Das Präsidialkabinett ist im eigentlichen Sinne die Sowjetzonen-Regierung; dem gesamten Ministerrat gehört darüber hinaus noch eine Reihe von Fachministern an, deren Entscheidungsbefugnisse etwa denen unserer Staatssekretäre entsprechen. Die Mitglieder des Präsidialkabinetts sind auf das merkwürdigste gemischt. Einige von ihnen haben wichtige Funktionen, andere dienen vornehmlich zur Repräsentation.

Zur ersten Kategorie gehören nur Mitglieder der SED. Es sind Ministerpräsident Otto Grotewohl, sein Stellvertreter für Koordinierung und Kontrolle Willi Stoph, der Stellvertreter für Koordinierung volkswirtschaftlicher Grundfragen Bruno Leuschner, für Handel, Versorgung und Landwirtschaft Dr. Margarete Wittkowski, für Kultur und Erziehung Alexander Abusch.

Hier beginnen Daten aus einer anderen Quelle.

CMP-KDO biosynthesis, ribulose-5P => CMP-KDO (module M00063, complete in this genome):
Step 1: D-Ribulose 5-phosphate => D-Arabinose 5-phosphate. D-Arabinose 5-phosphate <=> D-Ribulose 5-phosphate (R01530, EC 5.3.1.13). Catalysed by arabinose-5-phosphate isomerase: BSQ33_10935.
Step 2: D-Arabinose 5-phosphate => 3-Deoxy-D-manno-octulosonate 8-phosphate. 3-Deoxy-D-manno-octulosonate 8-phosphate + Orthophosphate <=> Phosphoenolpyruvate + D-Arabinose 5-phosphate + H2O (R03254, EC 2.5.1.55). Catalysed by 2-dehydro-3-deoxyphosphooctonate aldolase (KDO 8-P synthase): BSQ33_04300.
Step 3: 3-Deoxy-D-manno-octulosonate 8-phosphate => 3-Deoxy-D-manno-octulosonate. 3-Deoxy-D-manno-octulosonate 8-phosphate + H2O <=> 3-Deoxy-D-manno-octulosonate + Orthophosphate (R03350, EC 3.1.3.45). Catalysed by 3-deoxy-D-manno-octulosonate 8-phosphate phosphatase (KDO 8-P phosphatase): BSQ33_10930.
Step 4: 3-Deoxy-D-manno-octulosonate => CMP-3-deoxy-D-manno-octulosonate. CTP + 3-Deoxy-D-manno-octulosonate <=> Diphosphate + CMP-3-deoxy-D-manno-octulosonate (R03351, EC 2.7.7.38). Catalysed by 3-deoxy-manno-octulosonate cytidylyltransferase (CMP-KDO synthetase): BSQ33_15050.

dTDP-L-Rha biosynthesis, Glc-1P => dTDP-L-Rha (module M00793, complete in this genome):
Step 1: D-Glucose 1-phosphate => dTDP-glucose. dTTP + D-Glucose 1-phosphate <=> Diphosphate + dTDP-glucose (R02328, EC 2.7.7.24). Catalysed by glucose-1-phosphate thymidylyltransferase: BSQ33_09455.
Step 2: dTDP-glucose => dTDP-4-oxo-6-deoxy-D-glucose. dTDP-glucose <=> dTDP-4-oxo-6-deoxy-D-glucose + H2O (R06513, EC 4.2.1.46). Catalysed by dTDP-glucose 4,6-dehydratase: BSQ33_09450.
Step 3: dTDP-4-oxo-6-deoxy-D-glucose <=> dTDP-4-dehydro-beta-L-rhamnose (R06514, EC 5.1.3.13). Catalysed by dTDP-4-dehydrorhamnose 3,5-epimerase: BSQ33_09465.
Step 4: dTDP-4-dehydro-beta-L-rhamnose => dTDP-L-rhamnose. dTDP-L-rhamnose + NADP+ <=> dTDP-4-dehydro-beta-L-rhamnose + NADPH + H+ (R02777, EC 1.1.1.133). Catalysed by dTDP-4-dehydrorhamnose reductase: BSQ33_09460.

UDP-Glc biosynthesis, Glc => UDP-Glc (module M00549, complete in this genome):
Step 1: alpha-D-Glucose => alpha-D-Glucose 6-phosphate. ATP + alpha-D-Glucose <=> ADP + alpha-D-Glucose 6-phosphate (R01786, EC 2.7.1.2). Catalysed by glucokinase: BSQ33_01985.
Step 2: alpha-D-Glucose 6-phosphate => D-Glucose 1-phosphate. D-Glucose 1-phosphate <=> alpha-D-Glucose 6-phosphate (R00959, EC 5.4.2.2). Catalysed by phosphoglucomutase: BSQ33_03965.
Step 3: D-Glucose 1-phosphate => UDP-glucose. UTP + D-Glucose 1-phosphate <=> Diphosphate + UDP-glucose (R00289, EC 2.7.7.9). Catalysed by UTP--glucose-1-phosphate uridylyltransferase: BSQ33_06815.

UDP-QuiNAc biosynthesis, UDP-GlcNAc => UDP-QuiNAc (module M01009, complete in this genome):
Step 1: UDP-N-acetyl-alpha-D-glucosamine => UDP-2-acetamido-4-dehydro-2,6-dideoxyglucose. UDP-N-acetyl-alpha-D-glucosamine <=> UDP-2-acetamido-4-dehydro-2,6-dideoxyglucose + H2O (R10266, EC 4.2.1.135). Catalysed by UDP-N-acetylglucosamine 4,6-dehydratase: BSQ33_09780.
Step 2: UDP-2-acetamido-4-dehydro-2,6-dideoxyglucose => UDP-2-acetamido-2,6-dideoxy-alpha-D-glucose. UDP-2-acetamido-4-dehydro-2,6-dideoxyglucose + NADPH + H+ <=> UDP-2-acetamido-2,6-dideoxy-alpha-D-glucose + NADP+ (R12556, EC 1.1.1.426). Catalysed by UDP-N-acetyl-alpha-D-quinovosamine dehydrogenase: BSQ33_09785. Alternatively: UDP-2-acetamido-4-dehydro-2,6-dideoxyglucose + NADH + H+ <=> UDP-2-acetamido-2,6-dideoxy-alpha-D-glucose + NAD+ (R12760, EC 1.1.1.426). Catalysed by UDP-N-acetyl-alpha-D-quinovosamine dehydrogenase: BSQ33_09785.

GDP-Man biosynthesis, Fru-6P => GDP-Man (module M01000, complete in this genome):
Step 1: D-Fructose 6-phosphate <=> D-Mannose 6-phosphate. D-Mannose 6-phosphate <=> D-Fructose 6-phosphate (R00772, EC 5.3.1.8). Catalysed by mannose-6-phosphate isomerase: BSQ33_07525.
Step 2: D-Mannose 6-phosphate <=> D-Mannose 1-phosphate (R01818, EC 5.4.2.8). Catalysed by phosphomannomutase: BSQ33_09910, BSQ33_20525.
Step 3: D-Mannose 1-phosphate => GDP-mannose. GTP + D-Mannose 1-phosphate <=> Diphosphate + GDP-mannose (R00885, EC 2.7.7.13). Catalysed by mannose-1-phosphate guanylyltransferase: BSQ33_09905.

UDP-Gal biosynthesis, Gal => UDP-Gal (module M00554, complete in this genome):
Step 1: alpha-D-Galactose => alpha-D-Galactose 1-phosphate. ATP + alpha-D-Galactose <=> ADP + alpha-D-Galactose 1-phosphate (R01092, EC 2.7.1.6). Catalysed by galactokinase: BSQ33_01295, BSQ33_18440.
Step 2: alpha-D-Galactose 1-phosphate => UDP-alpha-D-galactose. UDP-glucose + alpha-D-Galactose 1-phosphate <=> D-Glucose 1-phosphate + UDP-alpha-D-galactose (R00955, EC 2.7.7.12). Catalysed by UDPglucose--hexose-1-phosphate uridylyltransferase: BSQ33_01300, BSQ33_18445.

GDP-L-Fuc biosynthesis, GDP-Man => GDP-L-Fuc (module M01016, complete in this genome):
Step 1: GDP-mannose => GDP-4-dehydro-6-deoxy-D-mannose. GDP-mannose <=> GDP-4-dehydro-6-deoxy-D-mannose + H2O (R00888, EC 4.2.1.47). Catalysed by GDPmannose 4,6-dehydratase: BSQ33_09875.
Step 2: GDP-4-dehydro-6-deoxy-D-mannose => GDP-L-fucose. GDP-L-fucose + NADP+ <=> GDP-4-dehydro-6-deoxy-D-mannose + NADPH + H+ (R05692, EC 1.1.1.271). Catalysed by GDP-L-fucose synthase: BSQ33_09880.

UDP-Galf biosynthesis, UDP-Glc => UDP-Galf (module M01004, complete in this genome):
Step 1: UDP-glucose <=> UDP-alpha-D-galactose (R00291, EC 5.1.3.2). Catalysed by UDP-glucose 4-epimerase: BSQ33_01305, BSQ33_09505, BSQ33_09510, BSQ33_16710.
Step 2: UDP-alpha-D-galactose <=> UDP-alpha-D-galactofuranose (R00505, EC 5.4.99.9). Catalysed by UDP-galactopyranose mutase: BSQ33_09490.

CDP-Tyv biosynthesis, Glc-1P => CDP-Par => CDP-Tyv (module M01029, partly present):
Step 1: D-Glucose 1-phosphate => CDP-glucose. CTP + D-Glucose 1-phosphate <=> Diphosphate + CDP-glucose (R00956, EC 2.7.7.33). Catalysed by glucose-1-phosphate cytidylyltransferase: BSQ33_09835.
Step 2: CDP-glucose => CDP-4-dehydro-6-deoxy-D-glucose. CDP-glucose <=> CDP-4-dehydro-6-deoxy-D-glucose + H2O (R02426, EC 4.2.1.45). Catalysed by CDP-glucose 4,6-dehydratase: BSQ33_09840.
Step 3: CDP-4-dehydro-6-deoxy-D-glucose => CDP-4-dehydro-3,6-dideoxy-D-glucose. CDP-4-dehydro-3,6-dideoxy-D-glucose + NAD+ + H2O <=> CDP-4-dehydro-6-deoxy-D-glucose + NADH + H+ (R03391, EC 1.17.1.1). Catalysed by CDP-4-dehydro-6-deoxyglucose reductase, E1: BSQ33_09845. Alternatively: CDP-4-dehydro-3,6-dideoxy-D-glucose + NADP+ + H2O <=> CDP-4-dehydro-6-deoxy-D-glucose + NADPH + H+ (R03392, EC 1.17.1.1). Catalysed by CDP-4-dehydro-6-deoxyglucose reductase, E1: BSQ33_09845.
Step 4: CDP-4-dehydro-3,6-dideoxy-D-glucose => CDP-3,6-dideoxy-D-glucose. CDP-3,6-dideoxy-D-glucose + NADP+ <=> CDP-4-dehydro-3,6-dideoxy-D-glucose + NADPH + H+ (R04265, EC 1.1.1.342). Catalysed by CDP-paratose synthetase: BSQ33_09850.
Step 5: CDP-3,6-dideoxy-D-glucose => CDP-3,6-dideoxy-D-mannose. Reaction R04266. No gene of this genome is placed on this step.

GDP-DDmanHep biosynthesis, sedoheptulose-7P => GDP-DDmanHep (module M01028, partly present):
Step 1: Sedoheptulose 7-phosphate <=> D-glycero-alpha-D-manno-Heptose 7-phosphate (R09769, EC 5.3.1.28). Catalysed by D-sedoheptulose 7-phosphate isomerase: BSQ33_04630.
Step 2: D-glycero-alpha-D-manno-Heptose 7-phosphate => D-glycero-alpha-D-manno-Heptose 1,7-bisphosphate. Reaction R09770. No gene of this genome is placed on this step.
Step 3: D-glycero-alpha-D-manno-Heptose 1,7-bisphosphate => D-glycero-alpha-D-manno-Heptose 1-phosphate. D-glycero-alpha-D-manno-Heptose 1,7-bisphosphate + H2O <=> D-glycero-alpha-D-manno-Heptose 1-phosphate + Orthophosphate (R09771, EC 3.1.3.83). Catalysed by D-glycero-D-manno-heptose 1,7-bisphosphate phosphatase: BSQ33_13535.
Step 4: D-glycero-alpha-D-manno-Heptose 1-phosphate => GDP-D-glycero-alpha-D-manno-heptose. Reaction R09772. No gene of this genome is placed on this step.
Organism: Homo sapiens
Category: Metabolic

Summary:
A triglyceride (TG, triacylglycerol, TAG, or triacylglyceride) is an ester derived from glycerol and three fatty acids. Triglycerides are the main constituents of body fat in humans and other animals, as well as vegetable fat. They are also present in the blood to enable the bidirectional transference of adipose fat and blood glucose from the liver, and are a major component of human skin oils. (Wikipedia) De novo biosynthesis of triglycerides is also known as the phosphatidic acid pathway, and it is mainly associated with the liver and adipose tissue. All membrane-localized enzymes are coloured dark green in the image. First, dihydroxyacetone phosphate (or glycerone phosphate) from glycolysis is used by the cytosolic enzyme glycerol-3-phosphate dehydrogenase [NAD(+)] to synthesize sn-glycerol 3-phosphate. Second, the mitochondrial outer membrane enzyme glycerol-3-phosphate acyltransferase esterifies an acyl-group to the sn-1 position of sn-glycerol 3-phosphate to form 1-acyl-sn-glycerol 3-phosphate (lysophosphatidic acid or LPA). The next three steps are localized to the endoplasmic reticulum membrane. The enzyme 1-acyl-sn-glycerol-3-phosphate acyltransferase converts LPA into phosphatidic acid (1,2-diacyl-sn-glycerol 3-phosphate) by esterifying an acyl-group to the sn-2 position of the glycerol backbone. Next, magnesium-dependent phosphatidate phosphatase catalyzes the conversion of phosphatidic acid into diacylglycerol. Last, the enzyme diacylglycerol O-acyltransferase synthesizes triacylglycerol from diacylglycerol and a fatty acyl-CoA.

Proteins:
Glycerol-3-phosphate acyltransferase 1, mitochondrial (GPAM, Q9HCL2); Glycerol-3-phosphate dehydrogenase [NAD(+)], cytoplasmic (GPD1, P21695); 1-acyl-sn-glycerol-3-phosphate acyltransferase alpha (AGPAT1, Q99943); Diacylglycerol O-acyltransferase 1 (DGAT1, O75907); Phosphatidate phosphatase LPIN1 (LPIN1, Q14693)

Metabolites:
Coenzyme A; DG(20:1(11Z)/20:0/0:0); Dihydroxyacetone phosphate; Docosadienoyl-CoA; Eicosanoyl-CoA; Glycerol 3-phosphate; Gondoyl-CoA; Hydrogen Ion; LPA(20:1(11Z)/0:0); NAD; NADH; PA(20:1(11Z)/20:0); Phosphate; TG(20:1(11Z)/20:0/22:2(13Z,16Z)); Water

Reactions:
1. NADH + Dihydroxyacetone phosphate + Hydrogen Ion => NAD + Glycerol 3-phosphate; catalyst: Glycerol-3-phosphate dehydrogenase [NAD(+)], cytoplasmic (GPD1)
2. Gondoyl-CoA + Glycerol 3-phosphate => Coenzyme A + LPA(20:1(11Z)/0:0); catalyst: Glycerol-3-phosphate acyltransferase 1, mitochondrial (GPAM)
3. Eicosanoyl-CoA + LPA(20:1(11Z)/0:0) => Coenzyme A + PA(20:1(11Z)/20:0); catalyst: 1-acyl-sn-glycerol-3-phosphate acyltransferase alpha (AGPAT1)
4. Water + PA(20:1(11Z)/20:0) => Phosphate + DG(20:1(11Z)/20:0/0:0); catalyst: Phosphatidate phosphatase LPIN1 (LPIN1)
5. Docosadienoyl-CoA + DG(20:1(11Z)/20:0/0:0) => Coenzyme A + TG(20:1(11Z)/20:0/22:2(13Z,16Z)); catalyst: Diacylglycerol O-acyltransferase 1 (DGAT1)

Linked pathways:
Glycolysis via Dihydroxyacetone phosphate

References:
PMID 18238778, PMID 21873652, PMID 16214399, PMID 8944226, PMID 24549054, PMID 7772607, PMID 14702039, PMID 17974005

Pathway: De Novo Triacylglycerol Biosynthesis TG(20:1(11Z)/20:0/22:2(13Z,16Z)) (SMP0022637, PW023512)
58. Ribonucleoside-diphosphate reductase (CDP) (RNDR3), EC 1.17.4.1
   CDP + Reduced thioredoxin -> DCDP + H2O + Oxidized thioredoxin  (cytosol)
   Genes: LFDGHD_01526 or LFDGHD_02845 or LFDGHD_03380 or LFDGHD_03841 or LFDGHD_04526 or (LFDGHD_01525 and LFDGHD_01526) or (LFDGHD_01525 and LFDGHD_01526 and LFDGHD_04464)

59. Ribonucleoside-diphosphate reductase (CDP) (glutaredoxin) (RNDR3b)
   CDP + Glutaredoxin (reduced) -> DCDP + Glutaredoxin (oxidized) + H2O  (cytosol)
   Genes: LFDGHD_01525 and LFDGHD_01526

60. Diguanylate cyclase (DGUNC)
   2 GTP -> 2 Diphosphate + Cyclic diguanosine monophosphate  (cytosol)
   Genes: LFDGHD_01275 or LFDGHD_02283 or LFDGHD_03077 or LFDGHD_04052 or LFDGHD_04918

61. GTP amine hydrolysis (spontaneous) (GTPHs)
   GTP + H2O + H+ -> Ammonium + XTP  (cytosol)
   Genes: spontaneous

62. Guanylate cyclase (GUACYC), EC 4.6.1.1, 4.6.1.2
   GTP -> 3',5'-Cyclic GMP + Diphosphate  (cytosol)
   Genes: LFDGHD_01849 or LFDGHD_03000 or LFDGHD_03521

63. 3',5'-cyclic-nucleotide phosphodiesterase (PDE4), EC 3.1.4.17, 3.1.4.35
   3',5'-Cyclic GMP + H2O -> GMP + H+  (cytosol)
   Genes: LFDGHD_02813

64. Linear diguanylate phosphodiesterase (LDGUNPD)
   5-Phosphoguanylyl(3->5)guanosine + H2O -> 2 GMP + H+  (cytosol)

65. Nucleoside-diphosphate kinase (ATP:GDP) (NDPK1), EC 2.7.4.6
   ATP + GDP <-> ADP + GTP  (cytosol)
   Genes: LFDGHD_04577

66. Nucleoside-diphosphate kinase (ATP:UDP) (NDPK2), EC 2.7.4.6
   ATP + UDP <-> ADP + UTP  (cytosol)
   Genes: LFDGHD_04577

67. Nucleoside triphosphate pyrophosphorylase (utp) (NTPP8), EC 3.6.1.8, 3.6.1.9
   H2O + UTP -> H+ + Diphosphate + UMP  (cytosol)
   Genes: LFDGHD_00203 or LFDGHD_04613 or LFDGHD_00646

68. Ribonucleoside triphosphate reductase  UTP (RNTR4), EC 1.17.4.2
   Reduced thioredoxin + UTP -> DUTP + H2O + Oxidized thioredoxin  (cytosol)
   Genes: LFDGHD_04464

69. Nicotinate-nucleotide adenylyltransferase (NNATr), EC 2.7.7.1, 2.7.7.18
   ATP + H+ + Nicotinate D-ribonucleotide <-> Deamino-NAD+ + Diphosphate  (cytosol)
   Genes: LFDGHD_01978

70. 5'-nucleotidase (CMP) (NTD4), EC 3.1.3.5, 3.1.3.91
   CMP + H2O -> Cytidine + Phosphate  (cytosol)
   Genes: LFDGHD_02945

71. Cytidine deaminase (CYTD), EC 3.5.4.5
   Cytidine + H2O + H+ -> Ammonium + Uridine  (cytosol)
   Genes: LFDGHD_04627

72. 5'-nucleotidase (AMP) (NTD7), EC 3.1.3.5
   AMP + H2O -> Adenosine + Phosphate  (cytosol)
   Genes: LFDGHD_02945

73. Adenosine deaminase (ADA), EC 3.5.4.4
   Adenosine + H2O + H+ -> Inosine + Ammonium  (cytosol)
   Genes: LFDGHD_01734

74. Adenosine kinase (ADNK1), EC 2.7.1.20, 2.7.1.74
   Adenosine + ATP -> ADP + AMP + H+  (cytosol)
   Genes: LFDGHD_02243 or LFDGHD_02310 or LFDGHD_02883

75. Nucleoside-triphosphatase (GTP) (NTP3), EC 3.6.1.15, 3.6.1.5, 3.6.5.1, 3.6.5.2, 3.6.5.3, 3.6.5.4, 3.6.5.5, 3.6.5.6
   GTP + H2O -> GDP + H+ + Phosphate  (cytosol)
   Genes: LFDGHD_00629 or LFDGHD_01793 or LFDGHD_02227 or LFDGHD_02235 or LFDGHD_02770 or (LFDGHD_00629 and LFDGHD_00782 and LFDGHD_04720)

76. Nucleoside triphosphate pyrophosphorylase (gtp) (NTPP2), EC 3.6.1.-, 3.6.1.8, 3.6.1.9
   GTP + H2O -> GMP + H+ + Diphosphate  (cytosol)
   Genes: LFDGHD_00203 or LFDGHD_04861 or LFDGHD_00646

77. Nucleoside triphosphate pyrophosphorylase (atp) (NTPP6), EC 3.6.1.8, 3.6.1.9
   ATP + H2O -> AMP + H+ + Diphosphate  (cytosol)
   Genes: LFDGHD_00203

78. Pyruvate kinase(2) (PYK2), EC 2.7.1.40
   H+ + Phosphoenolpyruvate + UDP -> Pyruvate + UTP  (cytosol)
   Genes: LFDGHD_00446

79. Pyruvate kinase(3) (PYK3), EC 2.7.1.40
   GDP + H+ + Phosphoenolpyruvate -> GTP + Pyruvate  (cytosol)
   Genes: LFDGHD_00446

80. Ribonucleoside-diphosphate reductase (ADP) (RNDR1), EC 1.17.4.1
   ADP + Reduced thioredoxin -> DADP + H2O + Oxidized thioredoxin  (cytosol)
   Genes: LFDGHD_01526 or LFDGHD_02845 or LFDGHD_03380 or LFDGHD_03841 or LFDGHD_04526 or (LFDGHD_01525 and LFDGHD_01526) or (LFDGHD_01525 and LFDGHD_01526 and LFDGHD_04464)

81. Deoxyadenylate kinase (DADK), EC 2.7.4.11, 2.7.4.13, 2.7.4.3
   ATP + DAMP <-> ADP + DADP  (cytosol)
   Genes: LFDGHD_02243

82. Nucleoside-diphosphate kinase (ATP:dADP) (NDPK8), EC 2.7.4.6
   ATP + DADP <-> ADP + DATP  (cytosol)
   Genes: LFDGHD_04577

83. DATP amine hydrolysis (spontaneous) (DATPHs)
   DATP + H2O + H+ -> DITP(4-) + Ammonium  (cytosol)
   Genes: spontaneous

84. Nucleoside-triphosphatase (dITP) (NTP11)
   DITP(4-) + H2O -> DIDP; 2'-deoxyinosine-5'-diphosphate(3-) + H+ + Phosphate  (cytosol)
   Genes: LFDGHD_00646

85. Nucleoside triphosphate pyrophosphorylase (ditp) (NTPP10), EC 3.6.1.-, 3.6.1.66
   DITP(4-) + H2O -> DIMP C10H12N4O7P + H+ + Diphosphate  (cytosol)
   Genes: LFDGHD_00203 or LFDGHD_00646

86. 5'-nucleotidase (dIMP) (NTD12)
   DIMP C10H12N4O7P + H2O -> Deoxyinosine + Phosphate  (cytosol)
   Genes: LFDGHD_03023

87. Nucleoside triphosphate pyrophosphorylase (datp) (NTPP5), EC 3.6.1.19, 3.6.1.9
   DATP + H2O -> DAMP + H+ + Diphosphate  (cytosol)
   Genes: LFDGHD_00203

88. 5'-nucleotidase (dAMP) (NTD6), EC 3.1.3.5, 3.1.3.89
   DAMP + H2O -> Deoxyadenosine + Phosphate  (cytosol)
   Genes: LFDGHD_02945

89. Deoxyadenosine deaminase (DADA), EC 3.5.4.4
   Deoxyadenosine + H2O + H+ -> Deoxyinosine + Ammonium  (cytosol)
   Genes: LFDGHD_01734

90. Ribonucleoside-diphosphate reductase (ADP) (glutaredoxin) (RNDR1b)
   ADP + Glutaredoxin (reduced) -> DADP + Glutaredoxin (oxidized) + H2O  (cytosol)
   Genes: LFDGHD_01525 and LFDGHD_01526

91. Ribonucleoside-diphosphate reductase (GDP) (RNDR2), EC 1.17.4.1
   GDP + Reduced thioredoxin -> DGDP + H2O + Oxidized thioredoxin  (cytosol)
   Genes: LFDGHD_01526 or LFDGHD_02845 or LFDGHD_03380 or LFDGHD_03841 or LFDGHD_04526 or (LFDGHD_01525 and LFDGHD_01526) or (LFDGHD_01525 and LFDGHD_01526 and LFDGHD_04464)

92. Deoxyguanylate kinase (dGMP:ATP) (DGK1), EC 2.7.4.12, 2.7.4.13, 2.7.4.8
   ATP + DGMP <-> ADP + DGDP  (cytosol)
   Genes: LFDGHD_01759

93. Nucleoside-diphosphate kinase (ATP:dGDP) (NDPK5), EC 2.7.4.6
   ATP + DGDP <-> ADP + DGTP  (cytosol)
   Genes: LFDGHD_04577

94. Nucleoside triphosphate pyrophosphorylase (dgtp) (NTPP1), EC 3.6.1.-, 3.6.1.19, 3.6.1.9
   DGTP + H2O -> DGMP + H+ + Diphosphate  (cytosol)
   Genes: LFDGHD_00203 or LFDGHD_04861 or LFDGHD_00646

95. 5'-nucleotidase (dGMP) (NTD8), EC 3.1.3.5, 3.1.3.89
   DGMP + H2O -> Deoxyguanosine + Phosphate  (cytosol)
   Genes: LFDGHD_02945 or LFDGHD_03023

96. Ribonucleoside-diphosphate reductase (GDP) (glutaredoxin) (RNDR2b)
   GDP + Glutaredoxin (reduced) -> DGDP + Glutaredoxin (oxidized) + H2O  (cytosol)
   Genes: LFDGHD_01525 and LFDGHD_01526

97. Ribonucleoside-diphosphate reductase (UDP) (RNDR4), EC 1.17.4.1
   Reduced thioredoxin + UDP -> DUDP + H2O + Oxidized thioredoxin  (cytosol)
   Genes: LFDGHD_02845 or LFDGHD_03380 or LFDGHD_03841 or LFDGHD_04526 or (LFDGHD_01525 and LFDGHD_01526) or (LFDGHD_01525 and LFDGHD_01526 and LFDGHD_04464)

98. Ribonucleoside-diphosphate reductase (UDP) (glutaredoxin) (RNDR4b)
   Glutaredoxin (reduced) + UDP -> DUDP + Glutaredoxin (oxidized) + H2O  (cytosol)
   Genes: LFDGHD_01525 and LFDGHD_01526

99. Ribonucleoside triphosphate reductase  ATP (RNTR1), EC 1.17.4.2
   ATP + Reduced thioredoxin -> DATP + H2O + Oxidized thioredoxin  (cytosol)
   Genes: LFDGHD_04464

100. Ribonucleoside triphosphate reductase  GTP (RNTR2), EC 1.17.4.2
   GTP + Reduced thioredoxin -> DGTP + H2O + Oxidized thioredoxin  (cytosol)
   Genes: LFDGHD_04464

Genes: LFDGHD_01734, LFDGHD_01008, LFDGHD_01389, LFDGHD_03506, LFDGHD_02243, LFDGHD_01759, LFDGHD_03521, LFDGHD_03629, LFDGHD_04723, LFDGHD_02310, LFDGHD_02883, LFDGHD_02938, LFDGHD_04266, LFDGHD_04736, LFDGHD_04861, LFDGHD_03243, LFDGHD_01786, LFDGHD_04627, LFDGHD_00678, LFDGHD_00294, LFDGHD_01275, LFDGHD_02283, LFDGHD_03077, LFDGHD_04052, LFDGHD_04918, LFDGHD_00856, LFDGHD_03491, LFDGHD_03669, LFDGHD_00203, LFDGHD_01419, LFDGHD_01849, LFDGHD_03000, LFDGHD_01623, LFDGHD_03149, LFDGHD_01248, LFDGHD_03213, LFDGHD_03215, LFDGHD_04141, LFDGHD_04577, LFDGHD_01978, LFDGHD_01723, LFDGHD_02945, LFDGHD_03023, LFDGHD_02770, LFDGHD_00646, LFDGHD_00629, LFDGHD_01793, LFDGHD_02227, LFDGHD_02235, LFDGHD_00782, LFDGHD_04720, LFDGHD_04613, LFDGHD_02813, LFDGHD_00446, LFDGHD_01526, LFDGHD_02845, LFDGHD_03380, LFDGHD_03841, LFDGHD_04526, LFDGHD_01525, LFDGHD_04464, LFDGHD_03858, LFDGHD_02353, LFDGHD_01399, LFDGHD_02923, LFDGHD_04211, LFDGHD_04865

Kategorie Nr. 2 besteht aus den Vertretern der vier anderen Parteien. Ihr Einfluß auf die politischen Entscheidungen ist. im allgemeinen gering. Doch gibt es Unterschiede bei ihnen. So sind etwa der Vorsitzende der Nationaldemokratischen Partei, Dr. Lothar Bolz, und der Vorsitzende der Deutschen Bauernpartei, Paul Scholz, ganz anders zu bewerten als der Vorsitzende der Liberaldemokratischen Partei, Dr. Max Suhrbier, oder der Vertreter der Christlich-Demokratischen Union, Max Sefrin.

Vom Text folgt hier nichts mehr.